* _Your goal_
Using the records below, report how many lines include "Phosphopantetheine", and give no more than the number.

* _Data to process_
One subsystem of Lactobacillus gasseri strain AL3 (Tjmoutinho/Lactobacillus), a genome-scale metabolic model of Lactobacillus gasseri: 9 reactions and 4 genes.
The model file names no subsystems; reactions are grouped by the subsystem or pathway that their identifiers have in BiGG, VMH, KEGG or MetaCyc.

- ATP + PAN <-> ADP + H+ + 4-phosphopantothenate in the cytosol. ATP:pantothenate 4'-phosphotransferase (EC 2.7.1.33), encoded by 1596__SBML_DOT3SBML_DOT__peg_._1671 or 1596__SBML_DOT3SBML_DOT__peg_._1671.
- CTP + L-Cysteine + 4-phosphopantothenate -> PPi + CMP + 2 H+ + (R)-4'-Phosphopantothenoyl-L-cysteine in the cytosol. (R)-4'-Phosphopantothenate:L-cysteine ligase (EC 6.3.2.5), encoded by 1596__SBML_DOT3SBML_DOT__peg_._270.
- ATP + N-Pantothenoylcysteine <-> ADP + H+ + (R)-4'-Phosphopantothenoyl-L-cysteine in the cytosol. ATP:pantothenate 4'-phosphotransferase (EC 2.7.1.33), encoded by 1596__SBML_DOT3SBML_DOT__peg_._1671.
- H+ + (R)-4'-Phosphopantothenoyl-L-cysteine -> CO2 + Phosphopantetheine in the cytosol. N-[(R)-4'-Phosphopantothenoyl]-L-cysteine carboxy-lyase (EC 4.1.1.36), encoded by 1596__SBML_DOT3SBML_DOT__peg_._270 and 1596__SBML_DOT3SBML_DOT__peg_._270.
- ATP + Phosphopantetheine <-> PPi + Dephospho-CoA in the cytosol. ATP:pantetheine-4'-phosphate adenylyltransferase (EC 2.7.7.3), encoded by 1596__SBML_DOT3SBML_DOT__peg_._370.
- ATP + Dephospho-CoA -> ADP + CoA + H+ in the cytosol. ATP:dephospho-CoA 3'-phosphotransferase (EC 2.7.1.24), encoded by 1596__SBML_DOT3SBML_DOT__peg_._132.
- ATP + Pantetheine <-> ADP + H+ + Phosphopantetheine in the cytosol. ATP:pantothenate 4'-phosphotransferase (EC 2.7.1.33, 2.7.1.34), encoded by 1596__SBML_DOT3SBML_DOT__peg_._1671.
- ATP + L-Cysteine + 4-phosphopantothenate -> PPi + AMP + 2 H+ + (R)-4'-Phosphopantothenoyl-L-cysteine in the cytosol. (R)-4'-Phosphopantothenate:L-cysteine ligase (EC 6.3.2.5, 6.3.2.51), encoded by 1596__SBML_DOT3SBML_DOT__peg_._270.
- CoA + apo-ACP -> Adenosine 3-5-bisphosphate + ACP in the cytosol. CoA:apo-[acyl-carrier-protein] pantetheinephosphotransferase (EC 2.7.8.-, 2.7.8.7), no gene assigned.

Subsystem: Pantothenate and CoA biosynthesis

* _Result_
3